== EXERCISE ==
Set down, exactly as written, every line from the top of the records below to the line containing "Column: pone.0315743.s002.xlsx-Table_S4-Unnamed_2", both ends included, and no others.
[[ GIVEN INFORMATION open ]]
Paper: PMC11760557
Source: Rummagene, which extracts columns of genes from supplementary tables. Genes are given as human symbols even where the study used another organism, and not in the table's order.

Column: pone.0315743.s002.xlsx-Table_S4-Unnamed_2
Genes (823): MYO1B, TGM2, SMPD1, PTPRC, LDHA, GBP6, APOA4, ALDH3B1, SLC44A1, DSG1, ACTN4, CAP1, DYNLL2, EFNA1, MYH9, DPYD, RAB7A, KPNB1, RAB8A, CAPS, PSMB8, PROS1, BSG, SLC34A2, ARHGAP18, TKT, VASP, C8A, CPB2, ACTC1, NASP, C1S, NUP210L, PTK7, A1BG, LY6G6C, C6, F12, ATP5F1A, SYTL2, CCT2, HEG1, LRP2, NRP1, CTSS, GNA11, C5, RAB1A, PPL, ENPP3, PCBP1, CHI3L1, MME, RPS8, CNDP2, KRT39, SNX5, MAN2B1, ITGA7, FREM2, CST3, GPRC5A, PEBP1, CD81, BST2, GGT1, ATRN, PSMB4, APRT, ITCH, GPD1L, FGR, SEPTIN7, NHERF2, FTL, RAN, PLG, HSP90B1, SEC14L2, COL4A1, DERA, GSR, DNM2, CAND1, GNB1, ECM1, MGAM, SNX2, SPARC, LUM, LRG1, SPP1, SOD3, KIF5C, TCN1, PSMB2, EHD1, SEPTIN9, CAPN2, CTSB, CALM3, AHNAK, CAPZB, GART, C1R, MMP9, SELL, PSMC6, ARPC1B, PSAP, LAMP3, YES1, RPL27A, SLK, SERPINF2, ROS1, TUBA1A, F10, KRAS, CFI, DPYSL2, PITPNA, PSMB10, SIGLEC1, ABI1, KLKB1, NSF, XPO1, MAPK3, TMC5, ATP6V1B2, PROM1, S100A8, ADGRF5, MYL6, KRT15, CFP, MUC1, PALS1, MYOF, BCHE, GMDS, GNAQ, RAB5A, LDLRAD1, HBB, PACSIN3, KIF5B, DYNC1H1, RPS3, ITGAX, BAX, APOD, LCN2, LTA4H, ACE, A2M, CACNA2D2, VDAC2, MBL2, FETUB, VNN1, ITGB6, GOLM1, SLC1A5, CAPZA2, CAVIN1, SYTL1, B2M, PSMA3, KRT83, VCL, GNG10, CFD, VTA1, DUOX1, CYB5A, RAB10, FABP5, H2BC26, TXNRD1, CD82, LAMC1, CD151, ITIH2, RP2, LDHB, AHCY, FBP1, EPCAM, ARSA, PYCR3, EFEMP1, GLIPR2, QSOX1, TMC4, SCN2A, CHMP6, TUBA4A, LAMP2, WDR1, CPNE1, ATP1B3, OLR1, ARRDC1, SFTPA1, LRP1, TCP1, CAPN5, PLEC, PSMA6, VCAN, APOA1, ACTR3, RAB35, UGGT1, DCXR, ADAM10, PLBD2, IL1RN, YWHAE, VPS35, PTGR1, ITGB1, PPIA, ACLY, MVB12A, AQP5, ITGAL, CD44, CRISP2, PRKCSH, RHOC, HSPA5, LCP1, LGALS1, LDLR, VTCN1, MFAP4, DUOX2, HSPA2, CACNA2D1, TSN, COPE, NPEPPS, CKB, TKFC, CELA1, CHIT1, RECK, USP5, PGD, SLC44A2, VMO1, GFPT1, CORO1C, ARHGDIA, KRT1, HEXA, PRDX2, EIF4A1, KRT7, FOLR1, ANXA5, FTH1, ST13, FLII, SERPIND1, PRDX5, LYN, RETN, AKR1B1, CCT7, ALDH1A1, PGAM1, GNAI1, PDXDC1, WARS1, PPP2R1A, MTHFD1, C7, PSMC2, FCGBP, CADM1, TMSB4X, MYO1D, HPX, CHMP2B, APOE, S100A11, CCT8, GSTO1, ATP1A1, COL6A1, APOH, IQGAP1, RAB1B, ACTB, CHST4, TUBB, PCYOX1, B4GALT1, EVPL, MAL2, EPS8, RAB2A, CLU, SPTAN1, SH3BGRL3, AK1, BCAM, GNAS, ITIH1, PRDX1, ENO1, GC, HSP90AB1, SORT1, SHANK2, SERPINE2, AXL, MPO, RAB13, CD6, CRP, CAPG, SLC3A2, KIAA1549, FRK, CHMP5, G6PC1, AGER, TFF3, ATIC, VILL, HPRT1, FER1L6, TLN1, ADH5, TAOK1, CRYM, CPN1, CPN2, PCBP2, AHSG, AZGP1, SERPINA3, FGFBP1, ITGAM, FGB, RDX, APOM, PRDX6, TF, HLA-DMB, AGRN, VIM, RAP1B, CLIC1, CD55, CDH6, PIGR, CD36, SPINK9, HSP90AA1, GPM6A, VCP, DNPEP, CTSZ, NECTIN2, CD109, PSMB6, DKK3, S100A4, TUBB4B, FLNB, SELENBP1, PFKP, SRI, S100P, LGALS3, TGFBR2, RALA, STAT1, RAB8B, GNG5, ANXA6, EEF2, CD47, F13A1, PAM, PSMA4, H6PD, HSPA1A, GALNT6, RAB18, PFKL, ACTR1A, TRAF2, HSPA8, RIGI, RPS2, MVP, PTPN13, GYG1, UBA1, TPP1, SERPINA6, C1QB, G6PD, MRC2, MINPP1, ALDOC, TGFBI, OAS3, CD5, ITGAE, ACTN1, EFR3A, LYZ, ATP6V1H, IGF2R, COPG1, PRKAR2A, PDCD6IP, MATN3, PSMD5, STK26, NPC2, PLOD1, ILK, CPNE3, RPS5, ABR, GPRC5C, CD163, CHMP1B, RAB14, SNAP23, FCER1G, STX7, DPP4, RPL7A, SNCG, ANXA4, SLC5A1, C9, PLA2G7, NIBAN2, ADIPOQ, ATP13A5, SERPINA10, CHMP4B, H2AC19, MUC16, SFTPD, RARS1, NAPA, RPL14, COL6A3, ADGRE1, SFTPC, ACTBL2, ANXA3, CP, ATP1B1, CMPK2, ANXA7, TTC38, MRC1, KNG1, AP2M1, CHMP1A, PRSS8, ENPP6, CAPN1, VDAC1, SUSD2, DSP, NIBAN1, AKR1C3, EGFR, GSN, MDH1, PGK1, PSMC5, CFH, HSPG2, LAMP1, ITM2B, PI4KA, PDZK1, RPL4, HSPB1, PSME1, HABP2, KRT85, QSOX2, CLIC3, YJU2B, PSMB9, VTN, PLTP, RPS27A, PTX3, LTBP4, ALPL, HBA2, GNA14, PFN1, ACTR1B, PSMD2, RRAS, ACTG1, TMPRSS2, FASN, ANXA11, PRTN3, GPX2, JCHAIN, RHOG, CSF1R, AQP1, NECTIN3, CFL1, DARS1, TTR, TBCD, ANO6, EFEMP2, CLTC, RAB3A, SERPINB1, STMND1, PLS1, CALR, SPINT1, ATP11A, C2, BPIFA2, IDH1, RHOA, FAM185A, TXN, GPX3, CDC42, BAIAP2L1, RPL7, VPS4A, STXBP2, ATP5F1B, NOTCH2, PATJ, TAGLN2, CCL26, CYFIP2, GLUL, CC2D1A, GAS6, SFTPB, TSG101, POSTN, RPS4X, CFB, CD2AP, RPS3A, YWHAZ, ALCAM, RAP2B, CHMP3, GPLD1, APOA2, CCT3, FCN3, FN1, PGLS, RAC1, ITGB7, ANXA1, GDI2, FGA, RBP4, CYP2F1, ATP2B1, TSPAN8, KRT33B, STEAP4, ANPEP, C8B, COL6A2, BROX, GNA13, SOD1, PEPD, STX3, CD14, LAP3, SHH, BLVRB, CLIC5, ARHGAP39, PARK7, ITGA5, IL1RAP, PACSIN2, ARPC1A, ATP6V1A, TFRC, PLIN3, GRN, AP2B1, SHMT1, CTSD, RPS11, LTF, MYH14, PSMA5, ARHGAP45, SAA1, RARRES1, EPX, PSMB3, RPL18, ANXA2, APOB, ABHD14B, PFN2, VPS4B, CLEC3B, DSTN, PLBD1, UGP2, VAT1, PLS3, RAB5B, HK3, CNP, MSN, BANF1, BASP1, CCT4, SDCBP, GK, ADGRE3, CD48, OLFM4, FLOT1, CPNE2, SLC11A2, CPVL, BAIAP2, APOC3, AFM, ALDH16A1, NAPSA, EZR, SERPINC1, ITIH4, ASS1, MUC5AC, RALB, EHD2, PKM, PSMA1, DPYS, C3, PSMA2, DUOXA1, PSMA7, AGT, PSME2, STX11, MYO1C, PSMB1, CAPNS1, LASP1, COL4A2, NME2, HCK, JUP, B4GAT1, TYMP, MARCO, IGSF8, ATP6V0A1, ASL, S100A9, CCT6A, FMO3, RRAS2, C6orf132, ALB, LURAP1, ITGB2, PYGL, HRG, CDH1, PDCD6, YWHAG, SERPINF1, CYP2B6, TALDO1, ALDOA, KRT38, CIB1, FMO1, EHD4, RAB11A, GANAB, ICAM1, ALDH1L1, F11R, TOLLIP, GPI, CORO1A, VNN2, PEF1, GUSB, AP1B1, STX4, PROC, NHERF1, CORO1B, HLA-DMA, IL6ST, CLIC6, AKR7L, ALAD, CAT, YWHAB, CDC50A, FBLN1, HHIP, SERPING1, GDA, THY1, ARPC2, DIAPH1, SCARB2, AOC3, RAB6B, AMBP, GAPDH, LGALS3BP, EPS8L2, TPPP3, RAB31, F9, C1QC, ERAP1, PSMC3, C5AR1, SLCO4C1, YWHAQ, TPI1, GOT1, CLCA1, FLNA, SLC6A14, C4BPA, PLD3, GNAI3, CD5L, MUC4, DNAJA1, BPI, GNAI2, TAGLN3, ATP2B4, FGG, PON3, STOM, RNASE4, ITGA4, SPTBN1, ARHGDIB, EPS8L1, RHOB, PON1, NRAS, ATG3, SCGB1A1, EDIL3, OLFML3, RAB5C, S100A12, PLCD1, AP2A1, SLC39A8, RACK1, CYRIB, SLC4A1, EIF5A, SCPEP1, CTSC, SCIN, RPSA, ACTR2, PLEKHS1, PTPRJ, SRC, CYBB, IST1, MYO1G, ARF1, KCTD12, CRIP2, MVB12B, FAM171B, COPA, GNB2, THBS4, MST1, C1QA, TUBB3, HSPH1, F2, P2RX7, PYGB, CSRP1, SEC14L3, RPS16, MFGE8

Column: pone.0315743.s002.xlsx-Table_S5-Unnamed_2
Genes (502): CYBB, CACNA2D1, CHMP1B, RPS3, HABP2, SCN2A, PPIA, CAPS, CCT2, TXN, C8A, LDHB, FAM185A, SERPINF1, ACTN1, MVP, VCP, ATP13A5, RAN, YES1, CLTC, FN1, EPS8L2, RHOB, CFP, ITGAE, PLA2G7, PLS3, C7, ABHD14B, COPG1, NHERF2, H2BC26, PTK7, MTHFD1, LRG1, CHMP5, AHNAK, NHERF1, IDH1, LCP1, KRT33B, FLNA, FAM171B, LAMC1, ANXA4, CHI3L1, APOC3, TAGLN2, MUC4, CADM1, LGALS3BP, C3, PRDX6, RPS8, HSP90AA1, PSME2, AMBP, LTF, CHMP4B, PSMA5, ALPL, SERPINA3, S100A12, GAPDH, TCP1, FER1L6, ADGRE1, NUP210L, BSG, ATP2B1, NIBAN1, NPC2, HSPG2, RP2, YJU2B, PROC, FCN3, PSMB1, NECTIN3, EEF2, CLU, HSPA1A, CD44, RAB5C, PFKP, GSTO1, CLIC3, GNB2, LASP1, FGG, PGAM1, GFPT1, COL6A1, TF, FGA, AFM, COPA, GPD1L, TMSB4X, GDI2, ATP1A1, ALCAM, MYO1D, FTL, STOM, ITGB1, SFTPC, HPX, RARS1, AZGP1, SRI, BASP1, CD151, LY6G6C, RACK1, CD48, MUC1, CRISP2, FBP1, HSPB1, BCAM, APOH, MYO1C, ATP5F1B, PPP2R1A, AP1B1, THY1, F12, GANAB, ACTR2, SLC3A2, PRKAR2A, RNASE4, CHMP1A, TMC4, S100P, CAPG, EIF4A1, FBLN1, QSOX1, RDX, CLIC6, APOD, GPX2, RAB5B, AQP5, SERPIND1, PSME1, RAB11A, ITGAL, EFNA1, FCGBP, CP, PSMA1, RHOA, JCHAIN, BST2, GSN, MGAM, CSF1R, HBB, AGER, AHCY, PLTP, CAND1, RPL7, SNAP23, C4BPA, SELL, EPS8L1, SERPINF2, VDAC2, CAVIN1, C5, CLCA1, YWHAB, CD109, LAP3, NIBAN2, ALDH16A1, RPS4X, TUBA4A, ITIH1, SLC34A2, SOD1, PSMC2, RAB7A, CPNE2, MYL6, CTSZ, CLEC3B, GPRC5A, ATP1B1, APOM, ENO1, CPNE1, CCT8, SDCBP, CDH1, C6, PSMA3, CORO1A, TUBA1A, VNN1, VCL, PPL, VTN, LYN, RALB, RPL14, VCAN, PSMA2, EHD1, PSMB6, PTPN13, EHD4, SERPINC1, ITGAM, GGT1, MFGE8, CLIC1, TSG101, MSN, FOLR1, PLG, PLEC, CFL1, MYH9, BAIAP2, CTSB, ADGRF5, ITGAX, KNG1, PSMB9, ACTN4, PACSIN3, PSMB4, LAMP1, BLVRB, YWHAE, PSAP, CCT7, PGD, UBA1, GNA11, CLIC5, CHMP6, HSPA8, GNG5, CHMP2B, SFTPD, FGFBP1, CIB1, APOA4, ROS1, YWHAQ, S100A11, ALDH1A1, AGRN, AXL, RPS11, MYOF, S100A4, GNA13, PLCD1, LUM, CST3, WARS1, DERA, SIGLEC1, PSMA4, YWHAZ, RAB10, PRDX1, VIM, GNG10, ATRN, BANF1, PSMA7, DYNC1H1, NPEPPS, MYO1B, C9, ASS1, RETN, APOE, CRYM, ITIH4, SERPING1, NME2, HSP90B1, H6PD, ATP6V1B2, MYH14, STX7, VILL, LGALS3, VMO1, SLC11A2, TOLLIP, PITPNA, SOD3, PDCD6IP, ALB, NASP, GPM6A, PYCR3, RPS2, SERPINA6, RPL18, EZR, CFB, SERPINB1, TPPP3, CCT4, CYP2F1, LURAP1, OLFM4, ABR, C8B, FTH1, TTR, FCER1G, VAT1, TFF3, ECM1, USP5, A2M, TGM2, COL6A3, CD14, EVPL, A1BG, FABP5, EFEMP2, RBP4, AKR1B1, TKFC, RAB18, LCN2, ENPP3, PTPRJ, MUC5AC, ABI1, KPNB1, PLIN3, CD82, MFAP4, RPS27A, RARRES1, ITIH2, CD55, PEPD, EPCAM, NAPSA, SPP1, PLD3, CPB2, LDLR, TMPRSS2, ANXA5, G6PD, PRSS8, TSPAN8, IL1RAP, COL4A1, CAT, PROS1, ITGA7, P2RX7, C2, CAP1, KLKB1, ADGRE3, RALA, GLIPR2, GPRC5C, CFH, ITGB2, KCTD12, GNAS, TYMP, PON1, C1QA, SCGB1A1, FETUB, PLOD1, F2, B2M, PEBP1, SELENBP1, AGT, GNAI2, ACLY, C1QC, CTSC, UGP2, BAIAP2L1, CPVL, PCBP1, YWHAG, HRG, DPYSL2, SPTAN1, AOC3, EFEMP1, RAB8B, CD163, TFRC, ITGA4, GNA14, TMC5, CAPN2, APOB, SFTPB, PALS1, CD5L, VPS4A, ANXA11, ARRDC1, LDHA, ANXA3, RPS3A, SUSD2, ACTR3, GC, STXBP2, GOLM1, CFI, ATP6V1A, FGB, ANXA1, CHIT1, CAPN1, DNM2, TUBB, CNDP2, CFD, RPL7A, TALDO1, IST1, ALDH3B1, ATP6V1H, CCT3, MDH1, EHD2, PSMB2, CDC42, ICAM1, ATIC, PIGR, CNP, F11R, PFN1, LYZ, VTA1, C1R, PTPRC, ITGA5, VDAC1, HSP90AB1, PSMC6, SEC14L3, PSMB10, GNB1, BPIFA2, KRT1, RHOG, ANXA6, APOA1, IGF2R, MAN2B1, CALR, ADAM10, G6PC1, APOA2, PYGB, TLN1, DUOX1, MME, MYO1G, RPL4, TPI1, RAC1, ST13, ITGB7, ANXA7, ATP5F1A, TPP1, AHSG, GNAQ, CAPZB, SCIN, LRP1, PYGL, C1QB, CALM3, CYFIP2, IQGAP1, WDR1, CD36

Column: pone.0315743.s002.xlsx-Table_S7-Unnamed_1
Genes (50): FCGBP, CLCA1, SCGB1A1, SFTPD, TF, KNG1, FETUB, GSN, PRDX1, PIGR, CD109, HBB, CP, APOE, GC, AHSG, ANXA1, CFB, EZR, SFTPB, CLU, VNN1, TUBA1A, HSP90AA1, SERPIND1, CD5L, JCHAIN, A2M, PLG, F2, CFH, ITIH2, FGG, A1BG, ALB, C4BPA, APOH, LGALS3BP, LCP1, C1QB, C1QA, APOA1, SERPINC1, C3, HRG, HSPA8, C1QC, ALDH1A1, C5, FN1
[[ GIVEN INFORMATION closed ]]
== ANSWER FOR THE TASK ==
Paper: PMC11760557
Source: Rummagene, which extracts columns of genes from supplementary tables. Genes are given as human symbols even where the study used another organism, and not in the table's order.

Column: pone.0315743.s002.xlsx-Table_S4-Unnamed_2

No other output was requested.